Gefängnisstrafe : Am Baby abreagiert

Ein Berliner Vater wurde zu knapp drei Jahren Gefängnis verurteilt. Der 29-Jährige hatte seine Tochter heftig geschüttelt.

Kerstin Gehrke

Fast hätte der Vater seine sechs Wochen alte Tochter zu Tode geschüttelt. Er berief sich vor Gericht auf Panik, Sorge und Unwissenheit. Die Richter hielten das für eine glatte Lüge. „Der Angeklagte hat seine Überforderung an dem völlig hilflosen Säugling abreagiert“, urteilten sie. Gegen den 29-jährigen Wolfgang G. erging gestern wegen Misshandlung von Schutzbefohlenen eine Gefängnisstrafe von zwei Jahren und zehn Monaten.

Die kleine Isabella war ein Frühchen. Als sie 1900 Gramm wog, wurde sie aus der Klinik entlassen. Einen Tag später war Wolfgang G. allein mit ihr und seiner dreijährigen Tochter zu Hause. Die Mutter wollte sich wohl mit einer Freundin treffen. Der Vater habe sich in einer Stresssituation befunden, hieß es im Urteil. „Er packte das Baby derart heftig, dass es Hämatome am ganzen Körper erlitt.“ Zudem schüttelte der vierfache Vater sein jüngstes Kind. Mindestens zehn Mal laut Gutachten. G. habe die Nerven verloren, „er handelte gefühllos“, hieß es im Urteil. Das Mädchen erlitt lebensgefährliche Hirnblutungen. Seit dem Vorfall lebt Isabella bei Pflegeeltern.

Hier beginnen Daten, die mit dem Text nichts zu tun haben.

[Reaction sequence 37]
Step 1: D-Glucuronate <=> D-Fructuronate (R01482, EC 5.3.1.12). Catalysed by glucuronate isomerase: uxaC (GY169_03450), uxaC (GY169_11290).
Step 2: D-Fructuronate <=> D-Mannonate. D-Mannonate + NAD+ <=> D-Fructuronate + NADH + H+ (R02454, EC 1.1.1.57). Catalysed by fructuronate reductase: GY169_11300.
Step 3: D-Mannonate <=> 2-Dehydro-3-deoxy-D-gluconate. D-Mannonate <=> 2-Dehydro-3-deoxy-D-gluconate + H2O (R05606, EC 4.2.1.8). Catalysed by mannonate dehydratase: uxuA (GY169_07815); mannonate dehydratase: GY169_05745, rspA (GY169_11285).
Step 4: 2-Dehydro-3-deoxy-D-gluconate <=> 2-Dehydro-3-deoxy-6-phospho-D-gluconate. ATP + 2-Dehydro-3-deoxy-D-gluconate <=> ADP + 2-Dehydro-3-deoxy-6-phospho-D-gluconate (R01541, EC 2.7.1.45). Catalysed by 2-dehydro-3-deoxygluconokinase: GY169_01495, GY169_01660.
Step 5: 2-Dehydro-3-deoxy-6-phospho-D-gluconate <=> Pyruvate + D-Glyceraldehyde 3-phosphate. 2-Dehydro-3-deoxy-6-phospho-D-gluconate <=> D-Glyceraldehyde 3-phosphate + Pyruvate (R05605, EC 4.1.2.14). Catalysed by 2-dehydro-3-deoxyphosphogluconate aldolase / (4S)-4-hydroxy-2-oxoglutarate aldolase: GY169_09465.

[Reaction sequence 38]
Step 1: Sedoheptulose 7-phosphate <=> D-glycero-beta-D-manno-Heptose 7-phosphate (R05645, EC 5.3.1.28). Catalysed by D-sedoheptulose 7-phosphate isomerase: lpcA (GY169_18860).
Step 2: D-glycero-beta-D-manno-Heptose 7-phosphate <=> D-glycero-beta-D-manno-Heptose 1,7-bisphosphate. ATP + D-glycero-beta-D-manno-Heptose 7-phosphate <=> ADP + D-glycero-beta-D-manno-Heptose 1,7-bisphosphate (R05646, EC 2.7.1.167). Catalysed by D-beta-D-heptose 7-phosphate kinase / D-beta-D-heptose 1-phosphate adenosyltransferase: hldE (GY169_03595).
Step 3: D-glycero-beta-D-manno-Heptose 1,7-bisphosphate <=> D-glycero-beta-D-manno-Heptose 1-phosphate. D-glycero-beta-D-manno-Heptose 1,7-bisphosphate + H2O <=> D-glycero-beta-D-manno-Heptose 1-phosphate + Orthophosphate (R05647, EC 3.1.3.82). Catalysed by D-glycero-D-manno-heptose 1,7-bisphosphate phosphatase: gmhB (GY169_18985).
Step 4: D-glycero-beta-D-manno-Heptose 1-phosphate <=> ADP-D-glycero-beta-D-manno-heptose. ATP + D-glycero-beta-D-manno-Heptose 1-phosphate <=> Diphosphate + ADP-D-glycero-beta-D-manno-heptose (R05644, EC 2.7.7.70). Catalysed by D-beta-D-heptose 7-phosphate kinase / D-beta-D-heptose 1-phosphate adenosyltransferase: hldE.
Step 5: ADP-D-glycero-beta-D-manno-heptose <=> ADP-L-glycero-beta-D-manno-heptose (R05176, EC 5.1.3.20). Catalysed by ADP-L-glycero-D-manno-heptose 6-epimerase: rfaD (GY169_01190).

[Reaction sequence 39]
Step 1: L-Aspartate <=> Iminoaspartate. L-Aspartate + Oxygen <=> Iminoaspartate + Hydrogen peroxide (R00481, EC 1.4.3.16). Catalysed by L-aspartate oxidase: nadB (GY169_05765).
Step 2: Iminoaspartate <=> Quinolinate. Quinolinate + 2 H2O + Orthophosphate <=> Iminoaspartate + Glycerone phosphate (R04292, EC 2.5.1.72). Catalysed by quinolinate synthase: nadA (GY169_16625).
Step 3: Quinolinate <=> Nicotinate D-ribonucleotide. Nicotinate D-ribonucleotide + Diphosphate + CO2 <=> Quinolinate + 5-Phospho-alpha-D-ribose 1-diphosphate (R03348, EC 2.4.2.19). Catalysed by nicotinate-nucleotide pyrophosphorylase (carboxylating): nadC (GY169_19470).
Step 4: Nicotinate D-ribonucleotide <=> Deamino-NAD+. ATP + Nicotinate D-ribonucleotide <=> Diphosphate + Deamino-NAD+ (R03005, EC 2.7.7.1, 2.7.7.18). Catalysed by nicotinate-nucleotide adenylyltransferase: nadD (GY169_17035); HTH-type transcriptional regulator, transcriptional repressor of NAD biosynthesis genes: nadR (GY169_20220).
Step 5: Deamino-NAD+ <=> NAD+. ATP + Deamino-NAD+ + Ammonia <=> AMP + Diphosphate + NAD+ (R00189, EC 6.3.1.5). Catalysed by NAD+ synthase: nadE (GY169_13995).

Den Ärzten im Krankenhaus berichtete G. zunächst von einem angeblichen Sturz vom Wickeltisch. Die schweren Verletzungen passten aber nicht zu dieser Version. Der Vater gab schließlich das Schütteln zu. Zuvor sei ihm das Kind beim Füttern aus dem Arm gerutscht. Als Isabella danach ganz blass gewesen sei, habe er an seinen Sohn gedacht, der 2002 im Alter von zwei Monaten an plötzlichem Kindstod gestorben ist. „Ich habe meine Tochter geschüttelt aus Sorge, dass sie nicht atmen könnte“, erklärte der Vater vor Gericht.

Wie gefährlich das Schütteln von Säuglingen ist, will er nicht gewusst haben. Die Richter nahmen das dem erfahrenen Vater nicht ab. Vielmehr sei es die Überforderung in der Familie und vielleicht auch Frust gewesen, die ihn ausrasten ließen. Die Verteidigerin war dagegen von einem Unfall ausgegangen und hatte Freispruch gefordert.